Here is some discussion on golang-nuts
In answer to your question of whether there are other statically typed languages that allow this: yes, most. Any language with multiple inheritance allows classes to have arbitrary mixes of abstract and concrete methods. Also, see Scala's traits, which are like Java's interfaces but can have concrete methods. Scala also has structural types, which are really all that Go's interfaces are.
What you're describing as in Interface is really what might elsewhere be referred to as an abstract class -- that is, a class with some methods defined but not all, which must be subclassed in order to be instantiated.
However, Go doesn't have any concept of a class hierarchy -- the whole type structure is flat. Each method on a class is defined for that class specifically, not on any parent class or subclass or interface. This was a conscious design decision, not an omission.
In Go, an Interface is therefore not a component of a type hierarchy (as there is no such thing). Instead, it is simply an ad-hoc specification of the set of methods which must be implemented for a given purpose. That's all. They're a stand-in for dynamic typing whereby you can declare ahead of time which functions on a given type you'll be using -- then any variable who's type satisfies those requirements can be used.
This makes it impossible to use patterns like Generics with Go, and Rob Pike has said at a conference that this might be changed in the future if someone can come with a an elegant implementation and a compelling use case. But that remains yet to be seen.
First, it's important to notice that types implement interfaces implicitly — that is, interfaces are "duck types". Any type that provides the methods required by the interface is assignable to a variable of the interface type, without any cooperation from the original type. This is different from, say, Java or C# where a class that implements an interface has to declare its intention to implement the interface, in addition to actually providing the methods.
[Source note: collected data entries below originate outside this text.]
One subsystem of 1639.993 (emmamglass/PATHGENN), a genome-scale metabolic model of Listeria monocytogenes: 17 reactions and 11 genes.
The model file names no subsystems; reactions are grouped by the subsystem or pathway that their identifiers have in BiGG, VMH, KEGG or MetaCyc.

1. (S)-2-acetolactate pyruvate-lyase (carboxylating), EC 2.2.1.6, 4.1.3.18
   2 Pyruvate + H+ => CO2 + (2S)-2-hydroxy-2-methyl-3-oxobutanoate  (cytosol)
   Genes: lmo:lmo1985 or lmo:lmo1984 or lmn:LM5578_2208

2. (R)-2,3-Dihydroxy-3-methylbutanoate:NADP+ oxidoreductase (isomerizing), EC 1.1.1.86
   NADPH + H+ + (2S)-2-hydroxy-2-methyl-3-oxobutanoate <=> (2R)-2,3-dihydroxy-3-methylbutanoate + NADP  (cytosol)
   Genes: lmt:LMRG_01134

3. (R)-2,3-Dihydroxy-3-methylbutanoate hydro-lyase, EC 4.2.1.9
   (2R)-2,3-dihydroxy-3-methylbutanoate => H2O + 3-Methyl-2-oxobutanoate  (cytosol)
   Genes: lmo:lmo1983

4. Valine--Pyruvate Aminotransferase, EC 2.6.1.66
   L-Valine + Pyruvate <=> 3-Methyl-2-oxobutanoate + L-Alanine  (cytosol)
   Genes: lrn:CMV25_06685

5. 2-Isopropylmalate Synthase, EC 2.3.3.13, 4.1.3.12
   H2O + Acetyl-CoA + 3-Methyl-2-oxobutanoate => 2-Isopropylmalate + CoA + H+  (cytosol)
   Genes: cdy:F3K33_10860 or lmo:lmo1987

6. Isopropylmalate Isomerase, EC 4.2.1.33
   2-Isopropylmalate <=> 2-Isopropylmaleate + H2O  (cytosol)
   Genes: lmt:LMRG_01137 or lmo:lmo1990

7. Isopropylmalate Isomerase, EC 4.2.1.33
   3-Isopropylmalate <=> H2O + 2-Isopropylmaleate  (cytosol)
   Genes: lmt:LMRG_01137 or lmo:lmo1990

8. (S)-2-Acetolactate methylmutase, EC 1.1.1.86, 5.4.99.3
   (2S)-2-hydroxy-2-methyl-3-oxobutanoate <=> 2-Oxo-3-hydroxyisovalerate  (cytosol)
   Genes: lmt:LMRG_01134

9. (R)-2,3-Dihydroxy-3-methylbutanoate:NADP+ oxidoreductase, EC 1.1.1.86
   NADP + 2,3-Dihydroxy-isovalerate <=> NADPH + H+ + 2-Oxo-3-hydroxyisovalerate  (cytosol)
   Genes: lmt:LMRG_01134

10. (R)-2,3-Dihydroxy-3-methylpentanoate:NADP+ oxidoreductase, EC 1.1.1.86
   2,3-Dihydroxy-3-methylvalerate + NADP <=> NADPH + H+ + (R)-3-Hydroxy-3-methyl-2-oxopentanoate  (cytosol)
   Genes: lmt:LMRG_01134

11. (S)-2-Aceto-2-hydroxybutanoate:NADP+ oxidoreductase (isomerizing), EC 1.1.1.86, 5.4.99.3
   2-Aceto-2-hydroxybutanoate <=> (R)-3-Hydroxy-3-methyl-2-oxopentanoate  (cytosol)
   Genes: lmt:LMRG_01134

12. (2R,3S)-3-isopropylmalate:NAD+ oxidoreductase, EC 1.1.1.85
   3-Isopropylmalate + NAD <=> 2-isopropyl-3-oxosuccinate + NADH + H+  (cytosol)
   Genes: lmt:LMRG_01136

13. (R)-2-Methylmalate Hydro-Lyase, EC 4.2.1.35
   D-Citramalate <=> H2O + Citraconate  (cytosol)
   Genes: lmt:LMRG_01137 or lmo:lmo1990

14. 2-methylmaleate hydratase
   Citraconate + H2O <=> D-erythro-3-Methylmalate  (cytosol)
   Genes: lmt:LMRG_01137 or lmo:lmo1990

15. (2R,3S)-3-methylmalate:NAD+ oxidoreductase, EC 1.1.1.85
   D-erythro-3-Methylmalate + NAD => NADH + CO2 + 2-Oxobutyrate  (cytosol)
   Genes: lmt:LMRG_01136

16. Acetolactate Synthase, EC 2.2.1.6
   Pyruvate + H+ + 2-Oxobutyrate <=> CO2 + 2-Aceto-2-hydroxybutanoate  (cytosol)
   Genes: lmo:lmo1985 or lmo:lmo1984 or lmn:LM5578_2208

17. Dihydroxy-Acid Dehydratase, EC 4.2.1.9
   2,3-Dihydroxy-3-methylvalerate => H2O + 3MOP  (cytosol)
   Genes: lmo:lmo1983

Subsystem: Valine, leucine and isoleucine biosynthesis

Go also has a pretty strong tendency against "action at a distance". For example, even though methods are declared separately from types, it's illegal to declare a method in a different package from its receiver type. You can't just go adding methods to os.File.
If interfaces could provide methods (making them traits/roles) then any type that implemented an interface would gain a bunch of new methods out of nowhere. Someone reading the code and seeing those methods used probably have a hard time figuring out where they came from.
There's a problem with fragility — change the signature of a method that's required by an interface, and a bunch of other methods appear or disappear. In the case where they disappeared, it's not obvious where they "would have" come from. If types had to declare their intention to implement an interface then breaking the contract would prompt an error (and "accidentally" implementing an interface does nothing), but when interfaces are satisfied implicitly things are trickier.
Worse, there could be name conflicts — an interface provides a method with the same name as a method provided by a type that implements that interface, or two interfaces both provide a method with the same name, and some type happens to implement both of those interfaces. Resolving that conflict is the kind of complication that Go really likes to avoid, and in a lot of cases there is no satisfying resolution.
Basically, it would be really cool if interfaces could provide methods — roles as composable units of behavior are cool, and mesh well with Go's composition-over-inheritance philosophy — but actually doing it would be too complicated and too action-at-a-distance-y for Go to contemplate.